Task material:
Biosynthesis of amino acids - Dyella thiooxydans
KEGG pathway dtx01230
Organism: Dyella thiooxydans (Prokaryotes > Bacteria > other Gammaproteobacteria > Dyella)
Class: Pathway map

This map presents a modular architecture of the biosynthesis pathways of twenty amino acids, which may be viewed as consisting of the core part and its extensions. The core part is the KEGG module for conversion of three-carbon compounds from glyceraldehyde-3P to pyruvate, together with the pathways around serine and glycine. This KEGG module is the most conserved one in the KEGG MODULE database and is found in almost all the completely sequenced genomes. The extensions are the pathways containing the reaction modules RM001, RM033, RM032, and RM002 for biosynthesis of branched-chain amino acids (left) and basic amino acids (bottom), and the pathways for biosynthesis of histidine and aromatic amino acids (top right). It is interesting to note that the so-called essential amino acids that cannot be synthesized in human and other organisms generally appear in these extensions. Furthermore, the bottom extension of basic amino acids appears to be most divergent containing multiple pathways for lysine biosynthesis and multiple gene sets for arginine biosynthesis.

Valine/isoleucine biosynthesis, pyruvate => valine / 2-oxobutanoate => isoleucine (module M00019, complete in this genome):
Step 1: Pyruvate => (S)-2-Acetolactate. (S)-2-Acetolactate + CO2 <=> 2 Pyruvate (R00226, EC 2.2.1.6). Catalysed by acetolactate synthase I/II/III large subunit: ATSB10_10130, ATSB10_31170; acetolactate synthase I/III small subunit: ATSB10_31160.
Step 2: (S)-2-Acetolactate <=> 3-Hydroxy-3-methyl-2-oxobutanoic acid (R05071, EC 1.1.1.86). Catalysed by ketol-acid reductoisomerase: ATSB10_31180.
Step 3: 3-Hydroxy-3-methyl-2-oxobutanoic acid => (R)-2,3-Dihydroxy-3-methylbutanoate. (R)-2,3-Dihydroxy-3-methylbutanoate + NADP+ <=> 3-Hydroxy-3-methyl-2-oxobutanoic acid + NADPH + H+ (R04440, EC 1.1.1.86). Catalysed by ketol-acid reductoisomerase: ATSB10_31180.
Alternative to steps 2-3: (S)-2-Acetolactate => (R)-2,3-Dihydroxy-3-methylbutanoate. (R)-2,3-Dihydroxy-3-methylbutanoate + NADP+ <=> (S)-2-Acetolactate + NADPH + H+ (R04439, EC 1.1.1.86). Catalysed by ketol-acid reductoisomerase: ATSB10_31180.
Step 4: (R)-2,3-Dihydroxy-3-methylbutanoate => 3-Methyl-2-oxobutanoic acid. (R)-2,3-Dihydroxy-3-methylbutanoate <=> 3-Methyl-2-oxobutanoic acid + H2O (R04441, EC 4.2.1.9). Catalysed by dihydroxy-acid dehydratase: ATSB10_31190.
Step 5: 3-Methyl-2-oxobutanoic acid <=> L-Valine. L-Valine + 2-Oxoglutarate <=> 3-Methyl-2-oxobutanoic acid + L-Glutamate (R01214, EC 2.6.1.42). Catalysed by branched-chain amino acid aminotransferase: ATSB10_23460, ATSB10_31230.
Step 6: New starting compound: 2-Oxobutanoate => (S)-2-Aceto-2-hydroxybutanoate. Pyruvate + 2-Oxobutanoate <=> (S)-2-Aceto-2-hydroxybutanoate + CO2 (R08648, EC 2.2.1.6). Catalysed by acetolactate synthase I/II/III large subunit: ATSB10_10130, ATSB10_31170; acetolactate synthase I/III small subunit: ATSB10_31160.
Step 7: (S)-2-Aceto-2-hydroxybutanoate <=> (R)-3-Hydroxy-3-methyl-2-oxopentanoate (R05069, EC 1.1.1.86). Catalysed by ketol-acid reductoisomerase: ATSB10_31180.
Step 8: (R)-3-Hydroxy-3-methyl-2-oxopentanoate => (R)-2,3-Dihydroxy-3-methylpentanoate. (R)-2,3-Dihydroxy-3-methylpentanoate + NADP+ <=> (R)-3-Hydroxy-3-methyl-2-oxopentanoate + NADPH + H+ (R05068, EC 1.1.1.86). Catalysed by ketol-acid reductoisomerase: ATSB10_31180.
Step 9: (R)-2,3-Dihydroxy-3-methylpentanoate => (S)-3-Methyl-2-oxopentanoic acid. (R)-2,3-Dihydroxy-3-methylpentanoate <=> (S)-3-Methyl-2-oxopentanoic acid + H2O (R05070, EC 4.2.1.9). Catalysed by dihydroxy-acid dehydratase: ATSB10_31190.
Step 10: (S)-3-Methyl-2-oxopentanoic acid <=> L-Isoleucine. L-Isoleucine + 2-Oxoglutarate <=> (S)-3-Methyl-2-oxopentanoic acid + L-Glutamate (R02199, EC 2.6.1.42). Catalysed by branched-chain amino acid aminotransferase: ATSB10_23460, ATSB10_31230.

Task brief:
Going through the material above, reproduce every line exactly.

Response box:
Biosynthesis of amino acids - Dyella thiooxydans
KEGG pathway dtx01230
Organism: Dyella thiooxydans (Prokaryotes > Bacteria > other Gammaproteobacteria > Dyella)
Class: Pathway map

This map presents a modular architecture of the biosynthesis pathways of twenty amino acids, which may be viewed as consisting of the core part and its extensions. The core part is the KEGG module for conversion of three-carbon compounds from glyceraldehyde-3P to pyruvate, together with the pathways around serine and glycine. This KEGG module is the most conserved one in the KEGG MODULE database and is found in almost all the completely sequenced genomes. The extensions are the pathways containing the reaction modules RM001, RM033, RM032, and RM002 for biosynthesis of branched-chain amino acids (left) and basic amino acids (bottom), and the pathways for biosynthesis of histidine and aromatic amino acids (top right). It is interesting to note that the so-called essential amino acids that cannot be synthesized in human and other organisms generally appear in these extensions. Furthermore, the bottom extension of basic amino acids appears to be most divergent containing multiple pathways for lysine biosynthesis and multiple gene sets for arginine biosynthesis.

Valine/isoleucine biosynthesis, pyruvate => valine / 2-oxobutanoate => isoleucine (module M00019, complete in this genome):
Step 1: Pyruvate => (S)-2-Acetolactate. (S)-2-Acetolactate + CO2 <=> 2 Pyruvate (R00226, EC 2.2.1.6). Catalysed by acetolactate synthase I/II/III large subunit: ATSB10_10130, ATSB10_31170; acetolactate synthase I/III small subunit: ATSB10_31160.
Step 2: (S)-2-Acetolactate <=> 3-Hydroxy-3-methyl-2-oxobutanoic acid (R05071, EC 1.1.1.86). Catalysed by ketol-acid reductoisomerase: ATSB10_31180.
Step 3: 3-Hydroxy-3-methyl-2-oxobutanoic acid => (R)-2,3-Dihydroxy-3-methylbutanoate. (R)-2,3-Dihydroxy-3-methylbutanoate + NADP+ <=> 3-Hydroxy-3-methyl-2-oxobutanoic acid + NADPH + H+ (R04440, EC 1.1.1.86). Catalysed by ketol-acid reductoisomerase: ATSB10_31180.
Alternative to steps 2-3: (S)-2-Acetolactate => (R)-2,3-Dihydroxy-3-methylbutanoate. (R)-2,3-Dihydroxy-3-methylbutanoate + NADP+ <=> (S)-2-Acetolactate + NADPH + H+ (R04439, EC 1.1.1.86). Catalysed by ketol-acid reductoisomerase: ATSB10_31180.
Step 4: (R)-2,3-Dihydroxy-3-methylbutanoate => 3-Methyl-2-oxobutanoic acid. (R)-2,3-Dihydroxy-3-methylbutanoate <=> 3-Methyl-2-oxobutanoic acid + H2O (R04441, EC 4.2.1.9). Catalysed by dihydroxy-acid dehydratase: ATSB10_31190.
Step 5: 3-Methyl-2-oxobutanoic acid <=> L-Valine. L-Valine + 2-Oxoglutarate <=> 3-Methyl-2-oxobutanoic acid + L-Glutamate (R01214, EC 2.6.1.42). Catalysed by branched-chain amino acid aminotransferase: ATSB10_23460, ATSB10_31230.
Step 6: New starting compound: 2-Oxobutanoate => (S)-2-Aceto-2-hydroxybutanoate. Pyruvate + 2-Oxobutanoate <=> (S)-2-Aceto-2-hydroxybutanoate + CO2 (R08648, EC 2.2.1.6). Catalysed by acetolactate synthase I/II/III large subunit: ATSB10_10130, ATSB10_31170; acetolactate synthase I/III small subunit: ATSB10_31160.
Step 7: (S)-2-Aceto-2-hydroxybutanoate <=> (R)-3-Hydroxy-3-methyl-2-oxopentanoate (R05069, EC 1.1.1.86). Catalysed by ketol-acid reductoisomerase: ATSB10_31180.
Step 8: (R)-3-Hydroxy-3-methyl-2-oxopentanoate => (R)-2,3-Dihydroxy-3-methylpentanoate. (R)-2,3-Dihydroxy-3-methylpentanoate + NADP+ <=> (R)-3-Hydroxy-3-methyl-2-oxopentanoate + NADPH + H+ (R05068, EC 1.1.1.86). Catalysed by ketol-acid reductoisomerase: ATSB10_31180.
Step 9: (R)-2,3-Dihydroxy-3-methylpentanoate => (S)-3-Methyl-2-oxopentanoic acid. (R)-2,3-Dihydroxy-3-methylpentanoate <=> (S)-3-Methyl-2-oxopentanoic acid + H2O (R05070, EC 4.2.1.9). Catalysed by dihydroxy-acid dehydratase: ATSB10_31190.
Step 10: (S)-3-Methyl-2-oxopentanoic acid <=> L-Isoleucine. L-Isoleucine + 2-Oxoglutarate <=> (S)-3-Methyl-2-oxopentanoic acid + L-Glutamate (R02199, EC 2.6.1.42). Catalysed by branched-chain amino acid aminotransferase: ATSB10_23460, ATSB10_31230.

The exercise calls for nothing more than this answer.